La double signification de Raqqa

Raqqa est située au nord de la Syrie, dans le gouvernorat de Raqqa du point de vue de la Syrie laïque, dans la wilayat al-Raqqah du point de vue de l'État islamique (Hélène Lavoix, "Comprendre le système de l'État islamique - Structure et Wilayat“, The Red Team Analysis Society 4 mai 2015).
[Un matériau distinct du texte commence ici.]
microRNA set: Bsdc1
Species: Mus musculus
Database: miEAA, miRTarBase mature

microRNAs (1):
mmu-miR-149-5p
RPL21P126, MIR3591, MIR122, SERPINB8, LOC105372165, ENSG00000264699, AC096708.2, RTTN, LOC105372180, FBXO15, PTGR3, POLR2E, SBNO2, AMH, ZNF555, HDGFL2, AC011498.1, MYDGF, C3, ADGRE1, ENSG00000196605, AC020931.1, ENSG00000278897, RNA5SP467, ZNF136,
ZNF799, ENSG00000268744, TNPO2, GET3, ENSG00000267598, ENSG00000141858, PTGER1, FAM32A, ENSG00000290070, NWD1, SIN3B, JUND, MIR3188, AC123912.1, ZNF724, AC005381.1, LINC00906, ZNF536, PDCD5, SNORA68B, AC008738.6, CEBPG, ENSG00000271109, ENSG00000288731, ENSG00000289246,
ENSG00000280023, ZNF461, ZNF567, ZNF875, ZNF527, AC008395.1, SARS2, AC011455.6, GMFG, SAMD4B, AC011445.2, ENSG00000288770, EID2, PAFAH1B3, PRR19, PLAUR, ZNF225, ENSG00000267348, PPM1N, MIR330, PLA2G4C, NUCB1, AC026803.1, SNRNP70, PRMT1,
ZNF766, ZNF701, LOC122539214, ENSG00000276758, ENSG00000235681, EDDM13, AC006116.5, ZNF460, ZNF460-AS1, ZNF550, ZNF256, SLC27A5, AC105393.2, EIPR1, ENSG00000289136, LOC112268411, CMPK2, ENSG00000290050, CPSF3, TAF1B, PDIA6, MIR4429, AC012456.2, AC130710.1, NT5C1B,
NT5C1B-RDH14, LINC01376, RNU6-961P, LDAH, AC010872.2, LOC107985792, AC012506.2, RPS13P4, AGBL5, AGBL5-AS1, CLIP4, MEMO1, TTC27, CYP1B1, ENSG00000235009, LINC02613, GALM, SRSF7, GEMIN6, LOC101929667, ENSG00000289272, ENSG00000239332, TTC7A, CALM2, AC139712.3,
ENSG00000228108, LINC01805, DNAAF10, BMP10, PCYOX1, SNRPG, ZNF638, ALMS1P1, NAT8, DGUOK, RNA5SP97, DCTN1, INO80B, INO80B-WBP1, PCGF1, DQX1, EVA1A-AS, TCF7L1-IT1, GGCX, VAMP8, ST3GAL5, RNU6-640P, CHMP3, TEKT4, ZNF514,
ZNF2, ENSG00000289685, NEURL3, ENSG00000235833, ACTR1B, RNU4-84P, CHST10, AC007278.1, LINC01831, LOC124900520, ENSG00000235522, UXS1, SULT1C4, LIMS1-AS1, ENSG00000231747, CKAP2L, IL1RN, PAX8-AS1, LOC124907878, LINC01956, SCTR-AS1, RPL21P34, ENSG00000227632, VMA22, IMP4,
CCNT2, ENSG00000224043, ENSG00000237939, ENSG00000235232, ENSG00000231758, QTMAN, RNU6-1275P, ENSG00000231079, AC097448.1, AC079790.1, ERMN, AC013731.1, UPP2, PKP4, TANC1, ENSG00000279844, LINC01806, KRT18P46, IFIH1, RNU6-627P, XIRP2, CERS6-AS1, LOC124900531, HAT1, SP9,
MTX2, ENSG00000223777, CHROMR, MIR4437, ENSG00000289389, AC097500.1, TFPI, GULP1, OSGEPL1, OSGEPL1-AS1, NEMP2, STAT4-AS1, ENSG00000280083, AC010983.1, ORC2, ENSG00000183308, CDK15, PSMA2P3, AC079354.2, SUMO1, AC080075.1, RNU6-474P, MIR1302-4, CCNYL1, RNA5SP118,
ACADL, MTND2P23, AC093865.1, ENSG00000237525, RN7SKP43, MIR6809, PNKD, ENSG00000286606, DOCK10, ENSG00000272237, ENSG00000230385, AC017104.1, EFHD1, SH3BP4, ERFE, ENSG00000202099, GPR35, AC104841.1, BOK, RTP5, ENSG00000289556, TRIB3, TBC1D20, FAM110A, IDH3B,
Organism: Caenorhabditis elegans
Source: Gene Ontology annotations
Aspect: molecular function
Evidence codes: IBA biological aspect of ancestor

Genes annotated directly: enables, IBA (4):
hpo-13, R08F11.1, klo-1, klo-2

GO term: beta-glucosidase activity
Catalysis of the hydrolysis of terminal, non-reducing beta-D-glucose residues with release of beta-D-glucose.
Identifier: GO:0008422
Synonyms: beta-D-glucosidase activity; beta-glucoside glucohydrolase activity
Parent terms: is a glucosidase activity
# immunodeficiency-centromeric instability-facial anomalies syndrome

Organism: Homo sapiens
Source: GenCC gene-disease validity submissions

Genes (5):
- CDCA7 (cell division cycle associated 7): supportive (autosomal recessive, Orphanet) PMID:26216346
- DNMT3B (DNA methyltransferase 3 beta): supportive (autosomal recessive, Orphanet) PMID:10588719
- HELLS (helicase, lymphoid specific): supportive (autosomal recessive, Orphanet) PMID:26216346
- UHRF1 (ubiquitin like with PHD and ring finger domains 1): limited (autosomal recessive, G2P) PMID:36458887; supportive (autosomal recessive, Orphanet) PMID:36458887
- ZBTB24 (zinc finger and BTB domain containing 24): supportive (autosomal recessive, Orphanet) PMID:21906047

Identifier: MONDO:0000133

C'est une ville doublement cruciale dans la guerre contre l'État islamique.

Premièrement, sur le plan stratégique, Raqqa commande la route de Deir es Zor et, de là, le champ de bataille irakien, à l'ouest et au sud-ouest, avec un accès vers Homs, Palmyre, Damas, et vers des routes qui sont maintenant coupées et doivent le rester vu leur importance, au nord et vers la Turquie, avec tout ce que cela implique en termes d'échanges licites et illicites de biens et de combattants, et au sud vers la frontière avec la Jordanie.

On notera d'ailleurs que le fait que les routes du nord et du sud soient coupées, étouffant ainsi les lignes d'échange de l'État islamique, renforce pour ce dernier l'importance potentiellement vitale de sa position à la pointe du gouvernorat de Daraa, entre le plateau du Golan et la frontière jordanienne, comme le montre l'offensive de l'État islamique contre les différentes forces d'opposition qui s'y trouvent, lancée le 20 février 2017 (par exemple Syrie en direct, “L'offensive surprise de la filiale de l'État islamique porte ses fruits, les rebelles étant distraits dans la ville de Daraa", 20 février 2017 ; Chris Tomson, "L'État islamique fait payer un lourd tribut aux forces rebelles alors que l'offensive occidentale de Daraa échoue", le 15 avril 2017, Almasdarnews) ... en supposant bien sûr que les différentes positions coupant les échanges de l'État islamique ne soient pas trop poreuses et que les routes de contrebande à travers la Syrie soient plus ou moins contrôlées.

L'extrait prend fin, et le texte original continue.